- **EXERCISE AIM**
Using the material below, set down only the line containing "ZNF768, ZNF770, ZSCAN32" and the lines after it, unchanged.

════════

Organism: Homo sapiens
Source: Enrichr library L1000 Kinase and GPCR Perturbations
Set type: genes differentially expressed after knockdown, knockout, mutation or overexpression of the named gene
Resource: https://clue.io/

Up-regulated or higher (300):
ABCB11, ACKR2, ACKR5, ACSBG2, ADAM18, ADAM23, ADAM30, ADCY10, ADGRF1, ADRA1A, ADRB1, AFF2, AFF4, AGAP2, AKAP3, AKAP4, AKAP5, ALDOAP2, AMELX, AMELY, AOC2, APAF1, ARL15, ARSD, ATG10,
ATXN3, ATXN7L1, AVPR1B, AZGP1P1, BAZ2B, BFSP1, BPY2, BRF1, BRS3, BTD, BTG4, C22orf31, C5AR2, C8A, CACNA1F, CAMK4, CAPN11, CBX2, CCDC87, CCR4, CD5L, CDC42EP2, CDH20, CDK2, CDKL2,
CDKN2D, CEBPZ, CEP97, CFTR, CHAF1A, CHRNA4, CHRND, CHRNE, CLCN1, CLP1, CNGB3, COL19A1, CORT, CPLX2, CPVL, CREBL2, CSTA, CUL2, CXCR4, CYLC1, CYLC2, DCAKD, DDR1-DT, DENND5B, DHODH,
DOC2B, DOCK5, DTNB, DUSP21, EDEM1, EFCAB6, EFR3B, ENOX2, ERCC4, EXOG, FAM120C, FAM224A, FBXW10B, FCN2, FEN1, FGF23, FGF6, FNDC11, FNTB, FOXD2, FSCN3, FSTL4, GABRB2, GAD2, GAPDH,
GATC, GIPR, GLP2R, GNL3L, GSN-AS1, GUCY2C, HCN2, HDLBP, HFE, HIPK3, HNF1A, HNRNPA1, HOXB8, HSD17B3, HTR1E, HTR6, HYDIN, IL21, IRGC, ITGB1, ITPK1, KANSL3, KCNAB3, KCNH1, KCNIP2,
KDM4D, KDM8, KIAA0894, KIAA1549L, KIF25, KIF5C, KIR3DX1, KIT, KLHL20, KRTAP1-3, LCMT2, LDHAL6B, LINC00472, LINC01558, LIPE, LMTK2, LOC100130331, LOC100131298, LOC100294145, LOC441601, LOC57399, LOC646934, LOC647070, LPAL2, LRRC36,
LRRC40, LUC7L2, LY6G6E, LYZL6, MAPK11, MAPK4, MASP2, MAU2, MBTPS1, MCF2, MDM2, MED18, MED9, MIA2, MKRN7P, MLYCD, MOGAT2, MTA2, MTMR10, MTMR8, MYL10, MYO1C, NEK9, NEUROD4, NEUROG3,
NLRP1, NOCT, NOL10, NPPA, NR1I2, NR6A1, NRIP2, NUP50, OPRD1, OR2H2, OR7E156P, OSBPL10, OTOF, PADI4, PBOV1, PBRM1, PC, PCSK6, PDE11A, PDE3A, PDE4C, PGF, PHAF1, PHC3, PHF24,
PIGV, PLA2G2E, PNPLA2, PPARA, PPIA, PPM1A, PPP1R2C, PRKACG, PRKN, PSMB2, PSMC1, PTPRS, PTTG3P, QPCTL, RB1, RBBP9, RBMXL2, RBMY2FP, RCVRN, RDH5, RFC1, RFWD3, RNF122, RNF32, RSPH6A,
RUNX2, SAFB, SBNO1, SCCPDH, SCN2B, SCN8A, SCRN1, SCRN3, SERPINA10, SGK2, SH3TC2, SHANK2, SHH, SLC15A1, SLC18A3, SLC19A3, SLC1A6, SLC25A16, SLC4A5, SNTB2, SNW1, SOAT2, SOCS1, SOX30, SPACA1,
SPAG11A, SPATA31C2, SPRYD7, SSX7, ST3GAL2, ST3GAL4, ST8SIA5, SUOX, SYT5, TAAR5, TAFAZZIN, TBC1D29P, TBX10, TCL6, TCP10L3, TDRD1, TECPR2, TEP1, TEX28, TM7SF3, TMC7, TNP2, TOPORS, TRAPPC14, TRIM46,
TRPC7, TSKS, TSSK2, TTLL5, TTTY2, TUBA8, TYRO3, UBC, UBE3A, UGT8, USP27X, USP29, VN1R1, VPS53, VSX1, WNT1, XRCC6, ZC3H7B, ZCCHC14, ZKSCAN5, ZNF197, ZNF280B, ZNF335, ZNF384, ZNF460

Down-regulated or lower (300):
ABHD8, ADAM8, ADAMTSL4, AGO1, AIF1, AIRE, ALDH1B1, ALG13, ANTXR1, ARFRP1, ARK2N, ASIC4, ATF6B, ATP9B, BBS7, BCKDK, BCL2, BICRA, BLTP3B, BRINP2, BUB1, C13ORF41, C14ORF56, C1orf159, C6orf47,
CA5B, CABP2, CACNA1S, CACNB1, CADM4, CALCOCO2, CASR, CCT8, CD226, CDC14A, CDC73, CDK5R1, CDKL5, CEACAM6, CENPO, CFAP410, CGGBP1, CHRNA10, CHST10, CIB2, CILK1, CIZ1, CLASP2, CMKLR1, CNTN5,
COLQ, CRYBA4, CRYBB1, CRYBB2P1, CRYGD, CYSLTR1, DCAF1, DCAF17, DCAF8, DDI2, DENND4B, DENND6B, DOP1A, DTX3, ECSIT, EMC1, EP300, EPM2A, EPN3, ERAL1, EXPH5, EXTL3, EYA3, FAM149B1, FAM76A,
FBXL8, FBXO22, FLJ20712, FMNL1, FSHB, FUT5, GABRR2, GALK1, GCDH, GEMIN2, GGA3, GHSR, GPATCH4, GPR135, GRIP2, GTF3C5, GUCA1B, H2AC4, H2BC13, H3-4, H3C3, HAB1, HDAC6, HGH1, HIVEP3,
HOXC5, IBTK, IGHA1, IKZF2, IKZF4, INE1, ING2, IREB2, KAT2A, KCNJ5, KCNK7, KDM4C, KDM6B, KIAA1661, KIF24, KLF12, KLF8, KLHL22, KLHL25, KLHL7, KRT83, KRT84, KRTAP5-9, LAT2, LDLR,
LETM1, LHB, LIM2, LIMK1, LINC01565, LOC100130741, LOC100134713, LOC100507424, LOC730227, LOC79015, LPAR4, LRRC1, MAPKAPK5-AS1, MARK2, MAST2, MATN1, MC1R, MINDY2, MIS18A, MLL4, MOS, MRE11, MRPL2, MRPL35, MRTFA,
MTMR3, MUC8, MYCNOS, N4BP2L2-IT2, NCOR2, NCR1, NEUROG1, NFKB2, NHLRC2, NME6, NOP14-AS1, NOS2, NPRL3, NR2F6, NRL, NT5DC3, OCLM, OR10C1, OR1F2P, OR2S2, OR7A10, P2RX3, PCDHGA3, PDLIM4, PDLIM7,
PELP1, PHF1, PHF14, PHLPP1, PIGL, PIGQ, PIK3C3, PIK3R2, PIK3R5, PKNOX2, PKP3, PLCB2, PLCB3, PLEKHM1, PLPPR2, PNPLA3, PODXL2, POLR1E, POLR2L, POU4F2, POU6F1, PPARD, PPFIA3, PPIP5K1, PPP1R13L,
PPRC1, PRCC, PRIM2, PRORP, PRR14, PRR14L, PRRG3, PSIP1, PTGER1, QTMAN, QTRT1, QTRT2, R3HDM1, RARA, RASSF9, RBL1, RENBP, RHEB, RHPN1-AS1, RIN3, RMND5B, RNASEH2B, RNASEL, RNF185, RNF208,
RNF40, ROBO3, RPAIN, RPS3A, RPS6, RREB1, RRP1, RTEL1, SAMD4B, SCGB2A1, SCNM1, SDK2, SEC22A, SETD2, SETDB1, SH3BP2, SIGLEC7, SKA1, SLC25A23, SLC34A1, SLC35A1, SLC35E2A, SLC5A2, SLIT1, SMARCD3,
SMYD5, SNAPC2, SP2, SPTBN4, SRF, SSTR1, STX4, STXBP6, SULT4A1, SZT2, TBKBP1, TBL3, TBX4, TBXA2R, TCF3, TCHH, TEDAR, TELO2, THBS3, THOC5, THOC7, THTPA, TIMELESS, TJAP1, TMEM151B,
TMEM177, TMPRSS5, TRAIP, UBAP2L, USP19, VARS1, VPS33A, XRCC1, ZNF174, ZNF3, ZNF32, ZNF324B, ZNF35, ZNF358, ZNF37BP, ZNF506, ZNF609, ZNF613, ZNF614, ZNF639, ZNF696, ZNF74, ZNF768, ZNF770, ZSCAN32

Set: FGFR4 knockdown 96h HA1E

════════

- **THE ANSWER**
TMEM177, TMPRSS5, TRAIP, UBAP2L, USP19, VARS1, VPS33A, XRCC1, ZNF174, ZNF3, ZNF32, ZNF324B, ZNF35, ZNF358, ZNF37BP, ZNF506, ZNF609, ZNF613, ZNF614, ZNF639, ZNF696, ZNF74, ZNF768, ZNF770, ZSCAN32

Set: FGFR4 knockdown 96h HA1E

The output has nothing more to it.